Be Your Own Red Teamer: Safety Alignment via Self-Play and Reflective Experience Replay
Hao Wang, Yanting Wang, Hao Li, Rui Li, Lei Sha
TL;DR
The paper tackles proactive safety alignment for LLMs by addressing the inefficiencies of static red-teaming and data-intensive training. It introduces Safety Self-Play (SSP), a unified single-model framework in which an LLM simultaneously acts as Attacker and Defender within a reinforcement learning loop, guided by an external safety judge.

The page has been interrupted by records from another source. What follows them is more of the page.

[Reaction sequence 3]
Step 1: 5-Phospho-alpha-D-ribose 1-diphosphate => 1-(5-Phospho-D-ribosyl)-ATP. 1-(5-Phospho-D-ribosyl)-ATP + Diphosphate <=> ATP + 5-Phospho-alpha-D-ribose 1-diphosphate (R01071, EC 2.4.2.17). Catalysed by ATP phosphoribosyltransferase: hisG (DR55_1362); ATP phosphoribosyltransferase regulatory subunit: hisZ (DR55_2638).
Step 2: 1-(5-Phospho-D-ribosyl)-ATP => Phosphoribosyl-AMP. 1-(5-Phospho-D-ribosyl)-ATP + H2O <=> Phosphoribosyl-AMP + Diphosphate (R04035, EC 3.6.1.31). Catalysed by phosphoribosyl-ATP pyrophosphohydrolase: hisE (DR55_1371).
Step 3: Phosphoribosyl-AMP => 5-(5-Phospho-D-ribosylaminoformimino)-1-(5-phosphoribosyl)-imidazole-4-carboxamide. Phosphoribosyl-AMP + H2O <=> 5-(5-Phospho-D-ribosylaminoformimino)-1-(5-phosphoribosyl)-imidazole-4-carboxamide (R04037, EC 3.5.4.19). Catalysed by phosphoribosyl-AMP cyclohydrolase: DR55_1370.
Step 4: 5-(5-Phospho-D-ribosylaminoformimino)-1-(5-phosphoribosyl)-imidazole-4-carboxamide <=> N-(5'-Phospho-D-1'-ribulosylformimino)-5-amino-1-(5''-phospho-D-ribosyl)-4-imidazolecarboxamide (R04640, EC 5.3.1.16). Catalysed by phosphoribosylformimino-5-aminoimidazole carboxamide ribotide isomerase: hisA (DR55_1368).
Step 5: N-(5'-Phospho-D-1'-ribulosylformimino)-5-amino-1-(5''-phospho-D-ribosyl)-4-imidazolecarboxamide => D-erythro-1-(Imidazol-4-yl)glycerol 3-phosphate. N-(5'-Phospho-D-1'-ribulosylformimino)-5-amino-1-(5''-phospho-D-ribosyl)-4-imidazolecarboxamide + L-Glutamine <=> D-erythro-1-(Imidazol-4-yl)glycerol 3-phosphate + 1-(5'-Phosphoribosyl)-5-amino-4-imidazolecarboxamide + L-Glutamate (R04558, EC 4.3.2.10). Catalysed by imidazole glycerol-phosphate synthase subunit HisF: hisF (DR55_1369); imidazole glycerol-phosphate synthase subunit HisH: hisH (DR55_1367).
Step 6: D-erythro-1-(Imidazol-4-yl)glycerol 3-phosphate => 3-(Imidazol-4-yl)-2-oxopropyl phosphate. D-erythro-1-(Imidazol-4-yl)glycerol 3-phosphate <=> 3-(Imidazol-4-yl)-2-oxopropyl phosphate + H2O (R03457, EC 4.2.1.19). Catalysed by imidazoleglycerol-phosphate dehydratase: DR55_1365.
Step 7: 3-(Imidazol-4-yl)-2-oxopropyl phosphate => L-Histidinol phosphate. L-Histidinol phosphate + 2-Oxoglutarate <=> 3-(Imidazol-4-yl)-2-oxopropyl phosphate + L-Glutamate (R03243, EC 2.6.1.9). Catalysed by histidinol-phosphate aminotransferase: hisC (DR55_1364), DR55_2816, hisC (DR55_560).
Step 8: L-Histidinol phosphate => L-Histidinol. L-Histidinol phosphate + H2O <=> L-Histidinol + Orthophosphate (R03013, EC 3.1.3.15). Catalysed by histidinol-phosphatase: DR55_1699.
Step 9: L-Histidinol => L-Histidinal. L-Histidinol + NAD+ <=> L-Histidinal + NADH + H+ (R03012, EC 1.1.1.23). Catalysed by histidinol dehydrogenase: hisD (DR55_1363).
Step 10: L-Histidinal => L-Histidine. L-Histidinal + H2O + NAD+ <=> L-Histidine + NADH + H+ (R01163, EC 1.1.1.23). Catalysed by histidinol dehydrogenase: hisD.

[Reaction sequence 4]
Step 1: Phosphoenolpyruvate + D-Erythrose 4-phosphate => 2-Dehydro-3-deoxy-D-arabino-heptonate 7-phosphate. Phosphoenolpyruvate + D-Erythrose 4-phosphate + H2O <=> 2-Dehydro-3-deoxy-D-arabino-heptonate 7-phosphate + Orthophosphate (R01826, EC 2.5.1.54). Catalysed by 3-deoxy-7-phosphoheptulonate synthase: DR55_1680, DR55_3988.
Step 2: 2-Dehydro-3-deoxy-D-arabino-heptonate 7-phosphate => 3-Dehydroquinate. 2-Dehydro-3-deoxy-D-arabino-heptonate 7-phosphate <=> 3-Dehydroquinate + Orthophosphate (R03083, EC 4.2.3.4). Catalysed by 3-dehydroquinate synthase: aroB (DR55_1334).
Step 3: 3-Dehydroquinate => 3-Dehydroshikimate. 3-Dehydroquinate <=> 3-Dehydroshikimate + H2O (R03084, EC 4.2.1.10). Catalysed by 3-dehydroquinate dehydratase II: aroQ (DR55_1534), aroQ (DR55_5007).
Step 4: 3-Dehydroshikimate => Shikimate. Shikimate + NADP+ <=> 3-Dehydroshikimate + NADPH + H+ (R02413, EC 1.1.1.25). Catalysed by shikimate dehydrogenase: aroE (DR55_1540).
Step 5: Shikimate => Shikimate 3-phosphate. ATP + Shikimate <=> ADP + Shikimate 3-phosphate (R02412, EC 2.7.1.71). Catalysed by shikimate kinase: DR55_1333.
Step 6: Shikimate 3-phosphate => 5-O-(1-Carboxyvinyl)-3-phosphoshikimate. Phosphoenolpyruvate + Shikimate 3-phosphate <=> Orthophosphate + 5-O-(1-Carboxyvinyl)-3-phosphoshikimate (R03460, EC 2.5.1.19). Catalysed by 3-phosphoshikimate 1-carboxyvinyltransferase: aroA (DR55_1993), DR55_409, aroA (DR55_410).
Step 7: 5-O-(1-Carboxyvinyl)-3-phosphoshikimate => Chorismate. 5-O-(1-Carboxyvinyl)-3-phosphoshikimate <=> Chorismate + Orthophosphate (R01714, EC 4.2.3.5). Catalysed by chorismate synthase: aroC (DR55_3072).

[Reaction sequence 5]
Step 1: Chorismate => Anthranilate. Chorismate + Ammonia <=> Anthranilate + Pyruvate + H2O (R00985, EC 4.1.3.27). Catalysed by anthranilate synthase component I: trpE (DR55_1457); anthranilate synthase component II: DR55_1456. Alternatively: Chorismate + L-Glutamine <=> Anthranilate + Pyruvate + L-Glutamate (R00986, EC 4.1.3.27). Catalysed by anthranilate synthase component I: trpE; anthranilate synthase component II: DR55_1456.
Step 2: Anthranilate => N-(5-Phospho-D-ribosyl)anthranilate. N-(5-Phospho-D-ribosyl)anthranilate + Diphosphate <=> Anthranilate + 5-Phospho-alpha-D-ribose 1-diphosphate (R01073, EC 2.4.2.18). Catalysed by anthranilate phosphoribosyltransferase: trpD (DR55_1455).
Step 3: N-(5-Phospho-D-ribosyl)anthranilate <=> 1-(2-Carboxyphenylamino)-1-deoxy-D-ribulose 5-phosphate (R03509, EC 5.3.1.24). Catalysed by phosphoribosylanthranilate isomerase: DR55_3569.
Step 4: 1-(2-Carboxyphenylamino)-1-deoxy-D-ribulose 5-phosphate => Indoleglycerol phosphate. 1-(2-Carboxyphenylamino)-1-deoxy-D-ribulose 5-phosphate <=> Indoleglycerol phosphate + CO2 + H2O (R03508, EC 4.1.1.48). Catalysed by indole-3-glycerol phosphate synthase: DR55_1454.
Step 5: Indoleglycerol phosphate => L-Tryptophan. L-Serine + Indoleglycerol phosphate <=> L-Tryptophan + D-Glyceraldehyde 3-phosphate + H2O (R02722, EC 4.2.1.20). Catalysed by tryptophan synthase alpha chain: trpA (DR55_3572); tryptophan synthase beta chain: trpB (DR55_3570).

[Reaction sequence 6]
Step 1: L-Glutamate => N-Acetyl-L-glutamate. Acetyl-CoA + L-Glutamate <=> CoA + N-Acetyl-L-glutamate (R00259, EC 2.3.1.1). Catalysed by glutamate N-acetyltransferase / amino-acid N-acetyltransferase: argJ (DR55_1498); amino-acid N-acetyltransferase: argA (DR55_2195).
Step 2: N-Acetyl-L-glutamate => N-Acetyl-L-glutamate 5-phosphate. ATP + N-Acetyl-L-glutamate <=> ADP + N-Acetyl-L-glutamate 5-phosphate (R02649, EC 2.7.2.8). Catalysed by acetylglutamate kinase: argB (DR55_891).
Step 3: N-Acetyl-L-glutamate 5-phosphate => N-Acetyl-L-glutamate 5-semialdehyde. N-Acetyl-L-glutamate 5-semialdehyde + Orthophosphate + NADP+ <=> N-Acetyl-L-glutamate 5-phosphate + NADPH + H+ (R03443, EC 1.2.1.38). Catalysed by N-acetyl-gamma-glutamyl-phosphate reductase: argC (DR55_1245).
Step 4: N-Acetyl-L-glutamate 5-semialdehyde => N-Acetylornithine. N-Acetylornithine + 2-Oxoglutarate <=> N-Acetyl-L-glutamate 5-semialdehyde + L-Glutamate (R02283, EC 2.6.1.11). Catalysed by acetylornithine/N-succinyldiaminopimelate aminotransferase: argD.
Step 5: N-Acetylornithine => L-Ornithine. N-Acetylornithine + H2O <=> Acetate + L-Ornithine (R00669, EC 3.5.1.16). Catalysed by acetylornithine deacetylase: argE (DR55_2485). Alternatively: N-Acetylornithine + L-Glutamate <=> L-Ornithine + N-Acetyl-L-glutamate (R02282, EC 2.3.1.35). Catalysed by glutamate N-acetyltransferase / amino-acid N-acetyltransferase: argJ.

[Reaction sequence 7]
Step 1: Glycerone phosphate <=> D-Glyceraldehyde 3-phosphate. D-Glyceraldehyde 3-phosphate <=> Glycerone phosphate (R01015, EC 5.3.1.1). Catalysed by triosephosphate isomerase (TIM): tpiA (DR55_3400).
Step 2: D-Glyceraldehyde 3-phosphate <=> 3-Phospho-D-glyceroyl phosphate. D-Glyceraldehyde 3-phosphate + Orthophosphate + NAD+ <=> 3-Phospho-D-glyceroyl phosphate + NADH + H+ (R01061, EC 1.2.1.12). Catalysed by glyceraldehyde 3-phosphate dehydrogenase (phosphorylating): gap (DR55_1564).
Step 3: 3-Phospho-D-glyceroyl phosphate <=> 3-Phospho-D-glycerate. ATP + 3-Phospho-D-glycerate <=> ADP + 3-Phospho-D-glyceroyl phosphate (R01512, EC 2.7.2.3). Catalysed by phosphoglycerate kinase: DR55_324.
Step 4: 3-Phospho-D-glycerate <=> 2-Phospho-D-glycerate. 2-Phospho-D-glycerate <=> 3-Phospho-D-glycerate (R01518, EC 5.4.2.11). Catalysed by 2,3-bisphosphoglycerate-dependent phosphoglycerate mutase: gpmA (DR55_638); 2,3-bisphosphoglycerate-dependent phosphoglycerate mutase: DR55_1615.
Step 5: 2-Phospho-D-glycerate <=> Phosphoenolpyruvate. 2-Phospho-D-glycerate <=> Phosphoenolpyruvate + H2O (R00658, EC 4.2.1.11). Catalysed by enolase 1/2/3: eno (DR55_2251).
Step 6: Phosphoenolpyruvate => Pyruvate. ATP + Pyruvate <=> ADP + Phosphoenolpyruvate (R00200, EC 2.7.1.40). Catalysed by pyruvate kinase: pyk (DR55_323), pyk (DR55_5237).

To prevent forgetting and overfitting, SSP incorporates an Advanced Reflective Experience Replay that stores hard past failures and applies Upper Confidence Bound sampling to replay them strategically, enabling robust adversarial co-evolution. Empirical results across multiple backbones show that SSP reduces jailbreak success rates while preserving core capabilities, outperforming both inference-time and training-time baselines. The work demonstrates a path toward proactive, autonomous safety alignment with practical implications for deploying safer LLMs in dynamic threat environments, while acknowledging computation and data-diversity limitations and outlining avenues for extending to multimodal threats.
Abstract
Large Language Models (LLMs) have achieved remarkable capabilities but remain vulnerable to adversarial ``jailbreak'' attacks designed to bypass safety guardrails. Current safety alignment methods depend heavily on static external red teaming, utilizing fixed defense prompts or pre-collected adversarial datasets. This leads to a rigid defense that overfits known patterns and fails to generalize to novel, sophisticated threats. To address this critical limitation, we propose empowering the model to be its own red teamer, capable of achieving autonomous and evolving adversarial attacks. Specifically, we introduce Safety Self- Play (SSP), a system that utilizes a single LLM to act concurrently as both the Attacker (generating jailbreaks) and the Defender (refusing harmful requests) within a unified Reinforcement Learning (RL) loop, dynamically evolving attack strategies to uncover vulnerabilities while simultaneously strengthening defense mechanisms. To ensure the Defender effectively addresses critical safety issues during the self-play, we introduce an advanced Reflective Experience Replay Mechanism, which uses an experience pool accumulated throughout the process. The mechanism employs a Upper Confidence Bound (UCB) sampling strategy to focus on failure cases with low rewards, helping the model learn from past hard mistakes while balancing exploration and exploitation. Extensive experiments demonstrate that our SSP approach autonomously evolves robust defense capabilities, significantly outperforming baselines trained on static adversarial datasets and establishing a new benchmark for proactive safety alignment.